A new study indicates that mass extinctions affect the pace of evolution, not just in the immediate aftermath of catastrophe, but for millions of years to follow. The study’s authors, University of Chicago’s Andrew Z. Krug and David Jablonski, will publish their findings in the August issue of the journal Geology.
Scientists expected to see an evolutionary explosion immediately following a mass extinction, but Krug and Jablonski’s findings go far beyond that.
“There’s some general sense that the event happens, there’s some aftermath and then things return to normal,” said Krug, a research scientist in geophysical sciences at UChicago. But in reality, Krug said, “Things don’t return to what they were before. They operate at a different pace, sometimes more rapidly, other times more slowly. Evolutionary rates shift, and that shift is permanent until the next mass extinction.”
Krug and Jablonski’s suggestion that the potential for rapid speciation and expansion of survivors and new groups of organisms in the “emptier” world following a mass extinction “is a reasonable possibility as one source of rate change,” said paleontologist Richard Bambach of the Smithsonian Museum of Natural History, who was not directly involved in the UChicago study.
The long-term evolutionary patterns of species diversification following mass extinctions are poorly understood. Paleontologists have extensively debated whether diversity has increased over the last 251 million years, which followed the most devastating mass extinction in Earth history, Bambach said.
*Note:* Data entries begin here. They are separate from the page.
One subsystem of Serratia_marcescens_subsp__marcescens_ATCC_13880_SEED_model (auz107/DS_Lab), a genome-scale metabolic model of Serratia marcescens: 4 reactions and 5 genes.
The model file names no subsystems; reactions are grouped by the subsystem or pathway that their identifiers have in BiGG, VMH, KEGG or MetaCyc.

reaction | equation | compartment | EC | gene rule | PMID
4-Carboxymuconolactone carboxy-lyase | H+ + 4-Carboxymuconolactone → 3-oxoadipate-enol-lactone + CO2 | cytosol_0 | 4.1.1.44 | kb|g.242798.CDS.4079 | -
4-Carboxymethylbut-3-en-4-olide enol-lactonohydrolase | 3-oxoadipate-enol-lactone + H2O → 3-Oxoadipate + H+ | cytosol_0 | 3.1.1.24 | kb|g.242798.CDS.4530 | -
4-oxalocrotonate tautomerase | 2-Hydroxymuconate → 4-Oxalocrotonate | cytosol_0 | 5.3.2.- | kb|g.242798.CDS.3089 | -
(S)-3-Hydroxybutanoyl-CoA:NADP+ oxidoreductase | (S)-3-Hydroxybutyryl-CoA + NADP ⇌ H+ + Acetoacetyl-CoA + NADPH | cytosol_0 | 1.1.1.157 | kb|g.242798.CDS.4209 or kb|g.242798.CDS.586 | -

Subsystem: Benzoate degradation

Inconsistent classifications
Scientists have been putting Latin names on fossils since 1758, often inconsistently. Methods and tools have changed with the times, but old names often remain. The UChicago paleontologists have combed through seemingly endless volumes of research papers and countless museum drawers in an ongoing attempt to standardize these classifications.
For their Geology study, Krug and Jablonski analyzed contemporary groups of organisms from the end of the Pleistocene Epoch, which ended approximately 10,000 years ago, to the Jurassic Period, which began approximately 200 million years ago. The availability of globally abundant data on bivalves, a group that includes clams, oysters and scallops, set the study’s time boundaries.
“With some groups, like sea urchins or corals, you just couldn’t do it because the numbers aren’t big enough,” said Jablonski, the William R. Kenan Jr. Distinguished Service Professor in Geophysical Sciences.
When he and Krug statistically plotted the origination rate of new bivalve species at 50 million-year intervals, they found that all the species evolved at a fairly steady rate for millions of years. Then the bivalve groups show a sudden increase or decrease in the rates at which new species evolved. These sudden shifts marked the occurrence of a mass extinction. “They settle back down to a different rate from what was before, and they do it multiple times, corresponding to each mass extinction,” Jablonski said.
Theoretically, the origination rates of the organisms might have “been all over the map,” with evolutionary rates varying in a random or chaotic style, but they didn’t. “It’s surprising how organized the pattern is,” he said.
Krug and Jablonski’s perspective of the data is somewhat different from Bambach’s. These perspectives are “not contradictory, but complementary, ways of looking at the data,” Bambach said. “One of the valuable things about their work is that they record the pattern and pattern change during intervals that I lump together.”
Bambach bases his work on older data compilations that include the animal kingdom as a whole, while Krug and Jablonski use their new, carefully vetted data from bivalve mollusks.
Setting a new pace
“There’s been a lot of talk about the evolutionary role of mass extinctions, but it’s like the weather. Everyone talks about it, but no one does much about it,” Jablonski joked.
“No one has really thought about it in terms of these downstream dynamics, once the smoke has cleared and ecosystems have found a new equilibrium, for want of a better word. But the wonderful thing is that when they find a new equilibrium, it’s a different evolutionary pace from the one that prevailed for the preceding 50 million years. The survivors of the mass extinction, or the world they inherited, is so different from what went before that the rate of evolution is permanently changed.”
Krug and Jablonski’s research builds upon the work of UChicago’s David Raup, the Sewell L. Avery Distinguished Service Professor Emeritus in Geophysical Sciences, and Michael Foote, professor in Geophysical Sciences.
In 1978, Raup published a method for determining the extinction rate of organisms. His method involved monitoring the survivorship of a group of organisms that had all originated during a specific time period and quantifying when they disappeared. It would be like collecting census data for all individuals born on Jan. 1, 1899, tracking their longevity, then finding that the 1918 influenza epidemic had produced a spike in this group’s mortality.
Foote followed up in 2001, showing that Raup’s method worked equally well for determining origination rates as it did for extinction rates. One simply needed to use the method in reverse, tracking the time since origination of a group of co-occurring lineages as opposed to the time until extinction. Now comes Krug and Jablonski’s latest study, finding that the evolutionary “birth rate” was also reset at major catastrophes. “It’s very Chicago-esque,” Jablonski said.